Those of you who have followed my commentary on the Brexit process are well aware of my feelings about a second referendum, which has been touted by many for some time as the only way to resolve the impasse in Parliament and avoid us crashing out of the EU with no deal.

For those who have not read my sentiments in newsletters, articles and replies to constituents, I have long been concerned about the potential threat to social cohesion posed by a second referendum. The mood in the country is febrile and has been since the original vote. I do worry that the prospect of a second referendum is viewed by many passionate Brexit voters as a "metropolitan plot" to stop Brexit and feeds the deep sense of alienation which provided some of the impetus for people to vote Leave in the first place.

Nevertheless, after unprecedented defeats for the government and no obvious parliamentary majority for any one course of action, it is increasingly difficult to see parliament getting behind a deal. I for one do not wish to be offered an eleventh hour Hobson's Choice between May's bad deal and a chaotic No Deal.

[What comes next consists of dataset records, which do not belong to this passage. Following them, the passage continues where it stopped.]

DNA replication - Serratia quinivorans
KEGG pathway squ03030
Organism: Serratia quinivorans (Prokaryotes > Bacteria > Enterobacteria > Serratia)
Only part of this genome's gene assignments is listed here.
Class: Genetic Information Processing > Replication and repair

A complex network of interacting proteins and enzymes is required for DNA replication. Generally, DNA replication follows a multistep enzymatic pathway. At the DNA replication fork, a DNA helicase (DnaB or MCM complex) precedes the DNA synthetic machinery and unwinds the duplex parental DNA in cooperation with the SSB or RPA. On the leading strand, replication occurs continuously in a 5 to 3 direction, whereas on the lagging strand, DNA replication occurs discontinuously by synthesis and joining of short Okazaki fragments. In prokaryotes, the leading strand replication apparatus consists of a DNA polymerase (pol III core), a sliding clamp (beta), and a clamp loader (gamma delta complex). The DNA primase (DnaG) is needed to form RNA primers. Normally, during replication of the lagging-strand DNA template, an RNA primer is removed either by an RNase H or by the 5 to 3 exonuclease activity of DNA pol I, and the DNA ligase joins the Okazaki fragments. In eukaryotes, three DNA polymerases (alpha, delta, and epsilon) have been identified. DNA primase forms a permanent complex with DNA polymerase alpha. PCNA and RFC function as a clamp and a clamp loader. FEN 1 and RNase H1 remove the RNA from the Okazaki fragments and DNA ligase I joins the DNA.

Genes:
* ligB (E4343_16530): NAD-dependent DNA ligase LigB [K01972; EC 6.5.1.2]
* ligA (E4343_23480): NAD-dependent DNA ligase LigA [K01972; EC 6.5.1.2]
* E4343_18540: replicative DNA helicase DnaB [K02314; EC 5.6.2.3]
* E4343_22085: replicative DNA helicase [K02314; EC 5.6.2.3]
* dnaG (E4343_19290): DNA primase [K02316; EC 2.7.7.101]
* polA (E4343_16410): DNA polymerase I [K02335; EC 2.7.7.7]
* dnaE (E4343_21555): DNA polymerase III subunit alpha [K02337; EC 2.7.7.7]
* dnaN (E4343_16105): DNA polymerase III subunit beta [K02338; EC 2.7.7.7]
* E4343_13855: DNA polymerase III subunit chi [K02339; EC 2.7.7.7]
* holA (E4343_10270): DNA polymerase III subunit delta [K02340; EC 2.7.7.7]
* holB (E4343_06595): DNA polymerase III subunit delta' [K02341; EC 2.7.7.7]
* dnaQ (E4343_11940): DNA polymerase III subunit epsilon [K02342; EC 2.7.7.7]
* E4343_10770: DNA polymerase III subunit gamma/tau [K02343; EC 2.7.7.7]
* E4343_13390: DNA polymerase III subunit psi [K02344; EC 2.7.7.7]
* E4343_06440: DNA polymerase III subunit theta [K02345; EC 2.7.7.7]
* E4343_24730: DNA polymerase II [K02345; EC 2.7.7.7]
* rnhA (E4343_11945): ribonuclease HI [K03469; EC 3.1.26.4]
* rnhB (E4343_21550): ribonuclease HII [K03470; EC 3.1.26.4]
Map2k7
Organism: Rattus norvegicus (translated from human by orthology)
Evidence: text mining, prediction, high-throughput screens or automatic expansion of pathway diagrams; not curated as such by hand
Identifier: Q4KSH7
Protein name: Dual specificity mitogen-activated protein kinase kinase 7

Text-mined or predicted regulation:
1. Jun (Transcription factor Jun) induces transcription of Map2k7 [ExTRI; PMID 9733728]
2. Nr2c2 induces transcription of Map2k7 [ExTRI; PMID 12169272]
3. Transcription factors without a cited paper, each regulates transcription of Map2k7: A0A8I5ZMQ8 [ENCODE-proximal, PAZAR, DoRothEA confidence D]; A6IHU9, E2f4, Egr1, Esr1, Ets1, Foxp1, Hnf4a, Tfap2c [PAZAR, DoRothEA confidence D]; Myc, Nrf1 [ENCODE-proximal]
4. Phosphorylation at Ser53 by A6IIB5 [PhosphoNetworks]
5. Phosphorylation at Ser55 by A6IIB5 [PhosphoNetworks]
6. Phosphorylation at Ser57 by A6IIB5 [PhosphoNetworks]
7. Phosphorylation at Ser58 by A6JS67 [PhosphoNetworks]
8. Phosphorylation at Ser271 by A6J2Q3 [REACH; PMID 11728826]; A6JH03 [PhosphoNetworks]; Nek2l1 [PhosphoNetworks]
9. Phosphorylation at Thr275 by A6J2Q3 [REACH; PMID 11728826]
Organism: Thermoanaerobacter kivui. Proteins placed by automatic annotation (unreviewed entries).

Sub-pathway: NH(3) and pyruvate from L-alanine
Step 1 of 1: alanine dehydrogenase (EC 1.4.1.1). Genes: ald (TKV_c01630, A0A097ANI1)
  L-alanine + NAD(+) + H2O = pyruvate + NH4(+) + NADH + H(+) [RHEA:18405]

Pathway: L-alanine degradation via dehydrogenase pathway (amino-acid degradation) in Thermoanaerobacter kivui.
L-alanine degradation via dehydrogenase pathway in Cellulomonas carbonis T26

Class: Amino-acid degradation. Proteins placed by automatic annotation (unreviewed entries).

Sub-pathway: NH(3) and pyruvate from L-alanine
Step 1 of 1: alanine dehydrogenase (EC 1.4.1.1). Genes: N868_12535 (A0A0A0BTG2)
  L-alanine + NAD(+) + H2O = pyruvate + NH4(+) + NADH + H(+) [RHEA:18405]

An amendment by my Labour colleagues Peter Kyle and Phil Wilson proposes that the PM's deal should be passed on the proviso that the people of this country get the opportunity thereafter to vote in a confirmatory referendum: to accept or reject Mrs May's deal. I am cautiously and reluctantly minded to support this amendment for want of a preferable alternative. If Mrs May's deal (with whatever concessions she is able to extract from the EU) is the best this government can muster, let the people be the ones to decide if it beats continued membership of the EU.

It saddens me deeply, as someone who has long believed in the potential of our country to prosper outside of the EU, to have reached this conclusion. I still believe that the EU is insufficiently accountable and transparent and have little faith in its ability to be reformed. However, balancing my own views of the EU's flaws as I must against the national interest and the views of my constituents, I will be voting for this particular amendment.

BREXIT UPDATE - DECEMBER 2018

Thank you for contacting me about the issues surrounding Brexit. You may not have contacted me recently about Brexit, but I am sending this to anyone who has contacted me about the issue. I have received many hundreds of emails throughout the year on this issue, sometimes dozens a day. In some cases it has taken some time to respond due to the sheer volume of correspondence but I have tried to answer each email and letter and to respond to each question.

As we approach the end of the year I and my team are also dealing with the usual rise in contacts from vulnerable people over housing, health and benefits issues - people who will not be able to contact many agencies over the Christmas period and may otherwise be without help, advice, money and benefits.?

It has been quite some couple of weeks. The nation and parliament had the impression that the Prime Minister would bring her Brexit deal to the House of Commons. Obviously that did not happen as she decided to pull the vote, then said it would happen in January and gave a vague promise that there would be re-negotiations which do not seem to be happening in any meaningful way.

The government seems to be inching closer to collapse almost every day. The prime minister's deal is opposed on all sides and the attempt to supress the Attorney General's legal advice was misconceived and served no useful purpose that I can see. There does not seem to be anything in the advice that remotely affected national security so why the government chose that path can only be wondered at.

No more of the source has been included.